Via dalla pazza folla, lontano dal vademecum hollywoodiano, alla porta agente, manager e ufficio stampa, Bill Murray è sempre più come appare, e viceversa: una divinità, senza passare dal divo. Al fenomeno, invero religioso, Gavin Edwards ha dedicato un saggio informato e scanzonato, profondo e divertito, L’arte di essere Bill Murray, che promette – e mantiene – “assurde storie vere sulla gioia, lo zen e l’arte di imbucarsi alle feste”. Indiscrezioni e accertamenti, mitologie e cosmogonie, l’universo di Murray è esplorato, l’identikit di Bill perfezionato: “Penso che sul mio viso ci siano i segni di due o tre batoste. Sono felice se do l’idea di esserne uscito illeso”. Una batosta è il divorzio da Jennifer Butler nel 2008: alla costumista l’affido dei quattro figli, due case e 7 milioni di dollari, a noi l’iconoclastia. La fine del rapporto gli addebita, e nemmeno sono le peggiori, accuse di “adulterio, dipendenza da marijuana e alcol, comportamenti molesti, maltrattamenti, dipendenza dal sesso e abbandono ricorrente del tetto coniugale”. Murray ne esce, o non ne entra, e perfeziona l’imperativo categorico, e forse pure morale: “Quando diventi un adulto e ti scegli i passatempi, devono essere degni di essere scelti”. Vale lo stesso per i film, e anche per i suoi: I Tenenbaum (2001) o Lost in Translation (2003), Moonrise Kingdom (2012) o Broken Flowers (2005), da dove iniziamo?
 
 
L’anticipazione I dieci comandamenti dell’attore americano
Il Vangelo secondo Bill: “Il caso è un’aragosta, siate generosi”
 
Primo principio. Gli oggetti sono opportunità.

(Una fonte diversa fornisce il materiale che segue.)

488. 25-hydroxyvitamin D3 transport from mitochondria
   25-Hydroxyvitamin D3 [mitochondrion] → 25-Hydroxyvitamin D3 [cytosol]

489. 25-hydroxyvitamin D3 transport in mitochondria
   25-Hydroxyvitamin D3 [cytosol] → 25-Hydroxyvitamin D3 [mitochondrion]

490. DADP transport via ADP antiport
   ADP C10H12N5O10P2 [mitochondrion] + DADP C10H12N5O9P2 [cytosol] → ADP C10H12N5O10P2 [cytosol] + DADP C10H12N5O9P2 [mitochondrion]

491. DUDP transport via dADP antiport
   DADP C10H12N5O9P2 [mitochondrion] + DUDP C9H11N2O11P2 [cytosol] → DADP C10H12N5O9P2 [cytosol] + DUDP C9H11N2O11P2 [mitochondrion]

492. DADP transport via dUDP antiport
   DADP C10H12N5O9P2 [cytosol] + DUDP C9H11N2O11P2 [mitochondrion] → DADP C10H12N5O9P2 [mitochondrion] + DUDP C9H11N2O11P2 [cytosol]

493. DTDP transport via dADP antiport
   DADP C10H12N5O9P2 [mitochondrion] + DTDP C10H13N2O11P2 [cytosol] → DADP C10H12N5O9P2 [cytosol] + DTDP C10H13N2O11P2 [mitochondrion]

494. DADP transport via dTDP antiport
   DADP C10H12N5O9P2 [cytosol] + DTDP C10H13N2O11P2 [mitochondrion] → DADP C10H12N5O9P2 [mitochondrion] + DTDP C10H13N2O11P2 [cytosol]

495. DCDP transport via dADP antiport
   DADP C10H12N5O9P2 [mitochondrion] + DCDP C9H12N3O10P2 [cytosol] → DADP C10H12N5O9P2 [cytosol] + DCDP C9H12N3O10P2 [mitochondrion]

496. DADP transport via dCDP antiport
   DADP C10H12N5O9P2 [cytosol] + DCDP C9H12N3O10P2 [mitochondrion] → DADP C10H12N5O9P2 [mitochondrion] + DCDP C9H12N3O10P2 [cytosol]

497. DGDP transport via dADP antiport
   DADP C10H12N5O9P2 [mitochondrion] + DGDP C10H12N5O10P2 [cytosol] → DADP C10H12N5O9P2 [cytosol] + DGDP C10H12N5O10P2 [mitochondrion]

498. DADP transport via dGDP antiport
   DADP C10H12N5O9P2 [cytosol] + DGDP C10H12N5O10P2 [mitochondrion] → DADP C10H12N5O9P2 [mitochondrion] + DGDP C10H12N5O10P2 [cytosol]

499. DUTP transport via dADP antiport
   DADP C10H12N5O9P2 [mitochondrion] + DUTP C9H11N2O14P3 [cytosol] → DADP C10H12N5O9P2 [cytosol] + DUTP C9H11N2O14P3 [mitochondrion]

500. DADP transport via ATP antiport
   ATP C10H12N5O13P3 [mitochondrion] + DADP C10H12N5O9P2 [cytosol] → ATP C10H12N5O13P3 [cytosol] + DADP C10H12N5O9P2 [mitochondrion]

501. DGTP transport via dADP antiport
   DADP C10H12N5O9P2 [mitochondrion] + DGTP C10H12N5O13P3 [cytosol] → DADP C10H12N5O9P2 [cytosol] + DGTP C10H12N5O13P3 [mitochondrion]

502. Deoxynucleotide carrier (datp), mitochondrial
   DADP C10H12N5O9P2 [mitochondrion] + DATP C10H12N5O12P3 [cytosol] → DADP C10H12N5O9P2 [cytosol] + DATP C10H12N5O12P3 [mitochondrion]

503. DTTP transport via dADP antiport
   DADP C10H12N5O9P2 [mitochondrion] + DTTP C10H13N2O14P3 [cytosol] → DADP C10H12N5O9P2 [cytosol] + DTTP C10H13N2O14P3 [mitochondrion]

504. DCTP transport via dADP antiport
   DADP C10H12N5O9P2 [mitochondrion] + DCTP C9H12N3O13P3 [cytosol] → DADP C10H12N5O9P2 [cytosol] + DCTP C9H12N3O13P3 [mitochondrion]

505. DGDP transport via dUDP antiport
   DGDP C10H12N5O10P2 [cytosol] + DUDP C9H11N2O11P2 [mitochondrion] → DGDP C10H12N5O10P2 [mitochondrion] + DUDP C9H11N2O11P2 [cytosol]

506. DUDP transport via dGDP antiport
   DGDP C10H12N5O10P2 [mitochondrion] + DUDP C9H11N2O11P2 [cytosol] → DGDP C10H12N5O10P2 [cytosol] + DUDP C9H11N2O11P2 [mitochondrion]

507. DGDP transport via dTDP antiport
   DGDP C10H12N5O10P2 [cytosol] + DTDP C10H13N2O11P2 [mitochondrion] → DGDP C10H12N5O10P2 [mitochondrion] + DTDP C10H13N2O11P2 [cytosol]

508. DTDP transport via dGTP antiport
   DGDP C10H12N5O10P2 [mitochondrion] + DTDP C10H13N2O11P2 [cytosol] → DGDP C10H12N5O10P2 [cytosol] + DTDP C10H13N2O11P2 [mitochondrion]

509. DGDP transport via ATP antiport
   ATP C10H12N5O13P3 [mitochondrion] + DGDP C10H12N5O10P2 [cytosol] → ATP C10H12N5O13P3 [cytosol] + DGDP C10H12N5O10P2 [mitochondrion]

510. DGTP transport via dGDP antiport
   DGDP C10H12N5O10P2 [mitochondrion] + DGTP C10H12N5O13P3 [cytosol] → DGDP C10H12N5O10P2 [cytosol] + DGTP C10H12N5O13P3 [mitochondrion]

511. DGDP transport via dCDP antiport
   DCDP C9H12N3O10P2 [mitochondrion] + DGDP C10H12N5O10P2 [cytosol] → DCDP C9H12N3O10P2 [cytosol] + DGDP C10H12N5O10P2 [mitochondrion]

512. DCDP transport via dTDP antiport
   DCDP C9H12N3O10P2 [cytosol] + DTDP C10H13N2O11P2 [mitochondrion] → DCDP C9H12N3O10P2 [mitochondrion] + DTDP C10H13N2O11P2 [cytosol]

513. DUDP transport via dCDP antiport
   DCDP C9H12N3O10P2 [mitochondrion] + DUDP C9H11N2O11P2 [cytosol] → DCDP C9H12N3O10P2 [cytosol] + DUDP C9H11N2O11P2 [mitochondrion]

514. DCDP transport via ADP antiport
   ADP C10H12N5O10P2 [mitochondrion] + DCDP C9H12N3O10P2 [cytosol] → ADP C10H12N5O10P2 [cytosol] + DCDP C9H12N3O10P2 [mitochondrion]

515. DTDP transport via dCDP antiport
   DCDP C9H12N3O10P2 [mitochondrion] + DTDP C10H13N2O11P2 [cytosol] → DCDP C9H12N3O10P2 [cytosol] + DTDP C10H13N2O11P2 [mitochondrion]

516. DCDP transport via ATP antiport
   ATP C10H12N5O13P3 [mitochondrion] + DCDP C9H12N3O10P2 [cytosol] → ATP C10H12N5O13P3 [cytosol] + DCDP C9H12N3O10P2 [mitochondrion]

517. DUTP transport via dCDP antiport
   DCDP C9H12N3O10P2 [mitochondrion] + DUTP C9H11N2O14P3 [cytosol] → DCDP C9H12N3O10P2 [cytosol] + DUTP C9H11N2O14P3 [mitochondrion]

518. DCDP transport via dUDP antiport
   DCDP C9H12N3O10P2 [cytosol] + DUDP C9H11N2O11P2 [mitochondrion] → DCDP C9H12N3O10P2 [mitochondrion] + DUDP C9H11N2O11P2 [cytosol]

519. DTTP transport via dCDP antiport
   DCDP C9H12N3O10P2 [mitochondrion] + DTTP C10H13N2O14P3 [cytosol] → DCDP C9H12N3O10P2 [cytosol] + DTTP C10H13N2O14P3 [mitochondrion]

520. DCDP transport via dGDP antiport
   DCDP C9H12N3O10P2 [cytosol] + DGDP C10H12N5O10P2 [mitochondrion] → DCDP C9H12N3O10P2 [mitochondrion] + DGDP C10H12N5O10P2 [cytosol]

521. DGTP transport via dCDP antiport
   DCDP C9H12N3O10P2 [mitochondrion] + DGTP C10H12N5O13P3 [cytosol] → DCDP C9H12N3O10P2 [cytosol] + DGTP C10H12N5O13P3 [mitochondrion]
1047. D-Tagaturonate diffusion extracellular to periplasm
   D-Tagaturonate [extracellular space] <=> D-Tagaturonate [periplasm]

1048. D-Tagaturonate transport via ABC system, periplasmatic
   ATP [cytosol] + H2O [cytosol] + D-Tagaturonate [periplasm] => ADP [cytosol] + H+ [cytosol] + phosphate [cytosol] + D-Tagaturonate [cytosol]

1049. N-(2-Methyl-3-Chlorophenyl)-Anthranilic Acid diffusion extracellular to periplasm
   N-(2-Methyl-3-Chlorophenyl)-Anthranilic Acid [extracellular space] <=> N-(2-Methyl-3-Chlorophenyl)-Anthranilic Acid [periplasm]

1050. Glucuronate transport in via proton symport N-(2-Methyl-3-Chlorophenyl)-Anthranilic Acid, periplasmatic
   H+ [periplasm] + N-(2-Methyl-3-Chlorophenyl)-Anthranilic Acid [periplasm] => H+ [cytosol] + N-(2-Methyl-3-Chlorophenyl)-Anthranilic Acid [cytosol]

1051. Taurine diffusion extracellular to periplasm
   Taurine [extracellular space] <=> Taurine [periplasm]

1052. taurine transport via ABC system, periplasmatic, EC 3.6.3.36
   ATP [cytosol] + H2O [cytosol] + Taurine [periplasm] => ADP [cytosol] + H+ [cytosol] + phosphate [cytosol] + Taurine [cytosol]

1053. Taurocholate diffusion extracellular to periplasm
   taurocholate [extracellular space] <=> taurocholate [periplasm]

1054. taurochenodeoxycholate diffusion extracellular to periplasm
   taurochenodeoxycholate [extracellular space] <=> taurochenodeoxycholate [periplasm]

1055. Taurodeoxycholic acid diffusion extracellular to periplasm
   Taurodeoxycholic acid [extracellular space] <=> Taurodeoxycholic acid [periplasm]

1056. Troglitazone Glucuronide diffusion extracellular to periplasm
   Troglitazone Glucuronide [extracellular space] <=> Troglitazone Glucuronide [periplasm]

1057. Glucuronate transport in via proton symport Troglitazone Glucuronide, periplasmatic
   H+ [periplasm] + Troglitazone Glucuronide [periplasm] => H+ [cytosol] + Troglitazone Glucuronide [cytosol]

1058. beta-glucuronidase reaction product export Troglitazone, periplasmatic
   Troglitazone [cytosol] => Troglitazone [periplasm]

1059. Troglitazone diffusion extracellular to periplasm
   Troglitazone [extracellular space] <=> Troglitazone [periplasm]

1060. Tetrahydrofolate secretion, periplasmatic
   5,6,7,8-Tetrahydrofolate [cytosol] => 5,6,7,8-Tetrahydrofolate [periplasm]

1061. 5,6,7,8-Tetrahydrofolate diffusion extracellular to periplasm
   5,6,7,8-Tetrahydrofolate [extracellular space] <=> 5,6,7,8-Tetrahydrofolate [periplasm]

1062. Thiamin diffusion extracellular to periplasm
   Thiamin [extracellular space] <=> Thiamin [periplasm]

1063. thiamine transport via ABC system, periplasmatic
   ATP [cytosol] + H2O [cytosol] + Thiamin [periplasm] => ADP [cytosol] + H+ [cytosol] + phosphate [cytosol] + Thiamin [cytosol]

1064. Thiamine export via diffusion, periplasmatic
   Thiamin [cytosol] => Thiamin [periplasm]

1065. L-threonine diffusion extracellular to periplasm
   L-threonine [extracellular space] <=> L-threonine [periplasm]

1066. L-threonine reversible transport via proton symport, periplasmatic
   H+ [periplasm] + L-threonine [periplasm] <=> H+ [cytosol] + L-threonine [cytosol]

1067. beta-glucuronidase reaction product export thiomethyl-sulphoxide-conjugate-acetaminophen, periplasmatic
   thiomethyl-sulphoxide-conjugate-acetaminophen [cytosol] => thiomethyl-sulphoxide-conjugate-acetaminophen [periplasm]

1068. thiomethyl-sulphoxide-conjugate-acetaminophen diffusion extracellular to periplasm
   thiomethyl-sulphoxide-conjugate-acetaminophen [extracellular space] <=> thiomethyl-sulphoxide-conjugate-acetaminophen [periplasm]

1069. Thymidine diffusion extracellular to periplasm
   Thymidine [extracellular space] <=> Thymidine [periplasm]

1070. Thymidine Transport in via Proton Symport Reversible, periplasmatic
   H+ [periplasm] + Thymidine [periplasm] <=> H+ [cytosol] + Thymidine [cytosol]

1071. Thymidine Transport in via Sodium Symport, periplasmatic
   Sodium [periplasm] + Thymidine [periplasm] => Sodium [cytosol] + Thymidine [cytosol]

1072. beta-glucuronidase reaction product export Tolfenamic Acid 1A, periplasmatic
   Tolfenamic Acid 1A [cytosol] => Tolfenamic Acid 1A [periplasm]

1073. Tolfenamic Acid 1A diffusion extracellular to periplasm
   Tolfenamic Acid 1A [extracellular space] <=> Tolfenamic Acid 1A [periplasm]

1074. beta-glucuronidase reaction product export Tolfenamic Acid 1B, periplasmatic
   Tolfenamic Acid 1B [cytosol] => Tolfenamic Acid 1B [periplasm]

1075. Tolfenamic Acid 1B diffusion extracellular to periplasm
   Tolfenamic Acid 1B [extracellular space] <=> Tolfenamic Acid 1B [periplasm]

1076. beta-glucuronidase reaction product export Tolfenamic Acid 1X, periplasmatic
   Tolfenamic Acid 1X [cytosol] => Tolfenamic Acid 1X [periplasm]

1077. Tolfenamic Acid 1X diffusion extracellular to periplasm
   Tolfenamic Acid 1X [extracellular space] <=> Tolfenamic Acid 1X [periplasm]

1078. beta-glucuronidase reaction product export Tolfenamic Acid 2A, periplasmatic
   Tolfenamic Acid 2A [cytosol] => Tolfenamic Acid 2A [periplasm]

1079. Tolfenamic Acid 2A diffusion extracellular to periplasm
   Tolfenamic Acid 2A [extracellular space] <=> Tolfenamic Acid 2A [periplasm]

1080. beta-glucuronidase reaction product export Tolfenamic Acid 2, periplasmatic
   Tolfenamic Acid 2 [cytosol] => Tolfenamic Acid 2 [periplasm]

1081. Tolfenamic Acid 2 diffusion extracellular to periplasm
   Tolfenamic Acid 2 [extracellular space] <=> Tolfenamic Acid 2 [periplasm]

1082. beta-glucuronidase reaction product export Tolfenamic Acid 3, periplasmatic
   Tolfenamic Acid 3 [cytosol] => Tolfenamic Acid 3 [periplasm]

1083. Tolfenamic Acid 3 diffusion extracellular to periplasm
   Tolfenamic Acid 3 [extracellular space] <=> Tolfenamic Acid 3 [periplasm]

1084. beta-glucuronidase reaction product export Tolfenamic Acid 4, periplasmatic
   Tolfenamic Acid 4 [cytosol] => Tolfenamic Acid 4 [periplasm]

1085. Tolfenamic Acid 4 diffusion extracellular to periplasm
   Tolfenamic Acid 4 [extracellular space] <=> Tolfenamic Acid 4 [periplasm]

1086. N-(2-Hydroxymethyl-3-Chlorophenyl)-Anthranilic Acid  diffusion extracellular to periplasm
   N-(2-Hydroxymethyl-3-Chlorophenyl)-Anthranilic Acid [extracellular space] <=> N-(2-Hydroxymethyl-3-Chlorophenyl)-Anthranilic Acid [periplasm]

1087. Glucuronate transport in via proton symport N-(2-Hydroxymethyl-3-Chlorophenyl)-Anthranilic Acid, periplasmatic
   H+ [periplasm] + N-(2-Hydroxymethyl-3-Chlorophenyl)-Anthranilic Acid [periplasm] => H+ [cytosol] + N-(2-Hydroxymethyl-3-Chlorophenyl)-Anthranilic Acid [cytosol]

1088. N-(2-Hydroxymethyl-3-Chloro-4-Hydroxyphenyl)-Anthranilic Acid  diffusion extracellular to periplasm
   N-(2-Hydroxymethyl-3-Chloro-4-Hydroxyphenyl)-Anthranilic Acid [extracellular space] <=> N-(2-Hydroxymethyl-3-Chloro-4-Hydroxyphenyl)-Anthranilic Acid [periplasm]

1089. Glucuronate transport in via proton symport N-(2-Hydroxymethyl-3-Chloro-4-Hydroxyphenyl)-Anthranilic Acid, periplasmatic
   H+ [periplasm] + N-(2-Hydroxymethyl-3-Chloro-4-Hydroxyphenyl)-Anthranilic Acid [periplasm] => H+ [cytosol] + N-(2-Hydroxymethyl-3-Chloro-4-Hydroxyphenyl)-Anthranilic Acid [cytosol]
628. MNXR61974_i, EC 2.5.1.18
   H(+) + 2,4-dinitrophenyl-S-glutathione + Cl(-) ⇌ 1-chloro-2,4-dinitrobenzene + glutathione  (intracellular)
   Genes: MetaCyc_GHYX_142_MONOMER or MetaCyc_GHYX_383_MONOMER or MetaCyc_GHYX_637_MONOMER or MetaCyc_GHYX_941_MONOMER or MetaCyc_GHYX_1274_MONOMER or MetaCyc_GHYX_1997_MONOMER or MetaCyc_GHYX_1999_MONOMER or MetaCyc_GHYX_3167_MONOMER or MetaCyc_GHYX_4637_MONOMER or MetaCyc_GHYX_536_MONOMER

629. MNXR20655_i, EC 1.8.4.-
   2 glutathione + an oxidized glutaredoxin ⇌ glutathione disulfide(2-) + a reduced glutaredoxin  (intracellular)

630. MNXR24028_i, EC 1.20.4.1
   H2O + arsenite(1-) + an oxidized glutaredoxin ⇌ a reduced glutaredoxin + arsenate(2-)  (intracellular)
   Genes: MetaCyc_GHYX_4934_MONOMER

631. MNXR37677_i, EC 2.4.2.1
   purine ribonucleoside + arsenate(2-) ⇌ ribose-1-arsenate + purine nucleobase  (intracellular)
   Genes: MetaCyc_GHYX_647_MONOMER

632. RXN-14029
   a purine 2'-deoxyribonucleoside: + phosphate ⇌ purine nucleobase + 2-deoxy-alpha-D-ribose 1-phosphate(2-)  (intracellular)
   Genes: MetaCyc_GHYX_647_MONOMER

633. MNXR37237_i, EC 2.4.2.1
   purine ribonucleoside + phosphate ⇌ alpha-D-ribose 1-phosphate(2-) + purine nucleobase  (intracellular)
   Genes: MetaCyc_GHYX_647_MONOMER

634. MNXR55873_i
   H(+) + ADP + alpha-D-ribose 1,5-bisphosphate ⇌ alpha-D-ribose 1-phosphate(2-) + ATP  (intracellular)

635. MNXR62674_i, EC 1.8.4.9
   3 H(+) + selenous acid + AMP + glutathione disulfide(2-) ⇌ 2 H(+) + adenosine 5'-phosphoselenate + 2 glutathione  (intracellular)

636. S-(2-Hydroxyacyl)glutathione hydrolase (MNXR59599_i), EC 3.1.2.6
   H2O + S-(2-hydroxyacyl)glutathione ⇌ glutathione + 2-hydroxy carboxylate  (intracellular)
   Genes: MetaCyc_GHYX_889_MONOMER

637. 5,6,7,8-tetrahydropteridine:NADP+ oxidoreductase (MNXR7654_i), EC 1.5.1.34
   H(+) + 6,7-dihydropteridine + NADPH ⇌ 5,6,7,8-tetrahydropteridine + NADP(+)  (intracellular)
   Genes: MetaCyc_GHYX_1516_MONOMER

638. MNXR20718_i, EC 1.-.-.-
   an oxidized nitroaromatic compound + NADPH ⇌ a reduced nitroaromatic compound + NADP(+)  (intracellular)
   Genes: MetaCyc_GHYX_1516_MONOMER

639. protein-dithiol:NADP+ oxidoreductase (MNXR7442_i), EC 1.8.1.8
   H(+) + [protein]-disulfide + NADPH ⇌ [protein]-dithiol + NADP(+)  (intracellular)
   Genes: MetaCyc_GHYX_454_MONOMER or MetaCyc_GHYX_3528_MONOMER

640. RXN-14050
   1-pyrroline-3-hydroxy-5-carboxylate + NADP(+) + 2 H2O ⇌ NADPH + H(+) + 4-hydroxy-L-glutamate: C5H8NO5  (intracellular)
   Genes: MetaCyc_GHYX_2692_MONOMER

641. O3-Acetyl-L-serine acetate-lyase (adding hydrogen sulfide) (MNXR15376_i), EC 2.5.1.47
   2 H(+) + acetate + L-selenocysteine zwitterion ⇌ H(+) + O-acetyl-L-serine zwitterion + hydrogen selenide  (intracellular)
   Genes: MetaCyc_GHYX_523_MONOMER or MetaCyc_GHYX_1061_MONOMER or MetaCyc_GHYX_3365_MONOMER or MetaCyc_GHYX_2129_MONOMER or MetaCyc_GHYX_3349_MONOMER

642. L-phenylalanine,tetrahydrobiopterin:oxygen oxidoreductase(4-hydroxylating) (MNXR4244_i), EC 1.14.16.1
   5,6,7,8-tetrahydrobiopterin + dioxygen + L-phenylalanine ⇌ 4a-hydroxytetrahydrobiopterin + L-tyrosine zwitterion  (intracellular)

Secondo principio. La sorpresa è oro. Il caso è un’aragosta.
Terzo principio. Autoinvìtati alla festa.
Quarto principio. Assicurati che siano invitati anche tutti gli altri.
Quinto principio. La musica unisce le persone.
Sesto principio. Sii generoso con il mondo.
Settimo principio. Insisti, insisti, insisti.
Ottavo principio. Conosci i tuoi piaceri e le loro regole.
Nono principio. Lo spirito segue il corpo.
Decimo principio. Mentre la Terra gira, renditi utile.